[Work item]: Filter the listing below down to the lines holding the word "Lipin", and copy those lines.

[Data shown]:
__________
Organism: Bos taurus
Category: Metabolic

## Summary
A triglyceride (TG, triacylglycerol, TAG, or triacylglyceride) is an ester derived from glycerol and three fatty acids. Triglycerides are the main constituents of body fat in humans and other animals, as well as vegetable fat. They are also present in the blood to enable the bidirectional transference of adipose fat and blood glucose from the liver, and are a major component of human skin oils (Wikipedia). De novo biosynthesis of triglycerides is also known as the phosphatidic acid pathway, and it is mainly associated with the liver and adipose tissue. All membrane-localized enzymes are coloured dark green in the image. First, dihydroxyacetone phosphate (or glycerone phosphate) from glycolysis is used by the cytosolic enzyme glycerol-3-phosphate dehydrogenase [NAD(+)] to synthesize sn-glycerol 3-phosphate. Second, the mitochondrial outer membrane enzyme glycerol-3-phosphate acyltransferase esterifies an acyl-group to the sn-1 position of sn-glycerol 3-phosphate to form 1-acyl-sn-glycerol 3-phosphate (lysophosphatidic acid or LPA). The next three steps are localized to the endoplasmic reticulum membrane. The enzyme 1-acyl-sn-glycerol-3-phosphate acyltransferase converts LPA into phosphatidic acid (1,2-diacyl-sn-glycerol 3-phosphate) by esterifying an acyl-group to the sn-2 position of the glycerol backbone. Next, magnesium-dependent phosphatidate phosphatase catalyzes the conversion of phosphatidic acid into diacylglycerol. Last, the enzyme diacylglycerol O-acyltransferase synthesizes triacylglycerol from diacylglycerol and a fatty acyl-CoA.

## Reactions and transport
1. NADH + Dihydroxyacetone phosphate + Hydrogen Ion => NAD + Glycerol 3-phosphate; catalyst: Glycerol-3-phosphate dehydrogenase [NAD(+)], cytoplasmic (GPD1)
2. Glycerol 3-phosphate + cis-Vaccenoyl-CoA => Coenzyme A + LPA(18:1(11Z)/0:0); catalyst: Dihydroxyacetone phosphate acyltransferase (GNPAT)
3. Transport: LPA(18:1(11Z)/0:0) [Mitochondrial Outer Membrane] => LPA(18:1(11Z)/0:0) [Endoplasmic Reticulum Membrane]
4. LPA(18:1(11Z)/0:0) + cis-Vaccenoyl-CoA => Coenzyme A + PA(18:1(11Z)/18:1(11Z)); catalyst: 1-acyl-sn-glycerol-3-phosphate acyltransferase alpha (AGPAT1)
5. Water + PA(18:1(11Z)/18:1(11Z)) => Phosphate + DG(18:1(11Z)/18:1(11Z)/0:0); catalyst: Lipin 1 (LPIN1)
6. Oleoyl-CoA + DG(18:1(11Z)/18:1(11Z)/0:0) => Coenzyme A + TG(18:1(11Z)/18:1(11Z)/18:1(9Z)); catalyst: Diacylglycerol O-acyltransferase 1 (DGAT1)

## Linked pathways
Glycolysis via Dihydroxyacetone phosphate

## Proteins
Glycerol-3-phosphate dehydrogenase [NAD(+)], cytoplasmic (GPD1, Q5EA88); Dihydroxyacetone phosphate acyltransferase (GNPAT, A4IF87); Lipin 1 (LPIN1, E1BPE8); Diacylglycerol O-acyltransferase 1 (DGAT1, Q8MK44); 1-acyl-sn-glycerol-3-phosphate acyltransferase alpha (AGPAT1, Q95JH2)

## Metabolites
Coenzyme A; DG(18:1(11Z)/18:1(11Z)/0:0); Dihydroxyacetone phosphate; Glycerol 3-phosphate; Hydrogen Ion; LPA(18:1(11Z)/0:0); NAD; NADH; Oleoyl-CoA; PA(18:1(11Z)/18:1(11Z)); Phosphate; TG(18:1(11Z)/18:1(11Z)/18:1(9Z)); Water; cis-Vaccenoyl-CoA

Pathway: De Novo Triacylglycerol Biosynthesis TG(18:1(11Z)/18:1(11Z)/18:1(9Z)) (SMP0074850, PW075866)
__________
[Problem solution]:
5. Water + PA(18:1(11Z)/18:1(11Z)) => Phosphate + DG(18:1(11Z)/18:1(11Z)/0:0); catalyst: Lipin 1 (LPIN1)
Glycerol-3-phosphate dehydrogenase [NAD(+)], cytoplasmic (GPD1, Q5EA88); Dihydroxyacetone phosphate acyltransferase (GNPAT, A4IF87); Lipin 1 (LPIN1, E1BPE8); Diacylglycerol O-acyltransferase 1 (DGAT1, Q8MK44); 1-acyl-sn-glycerol-3-phosphate acyltransferase alpha (AGPAT1, Q95JH2)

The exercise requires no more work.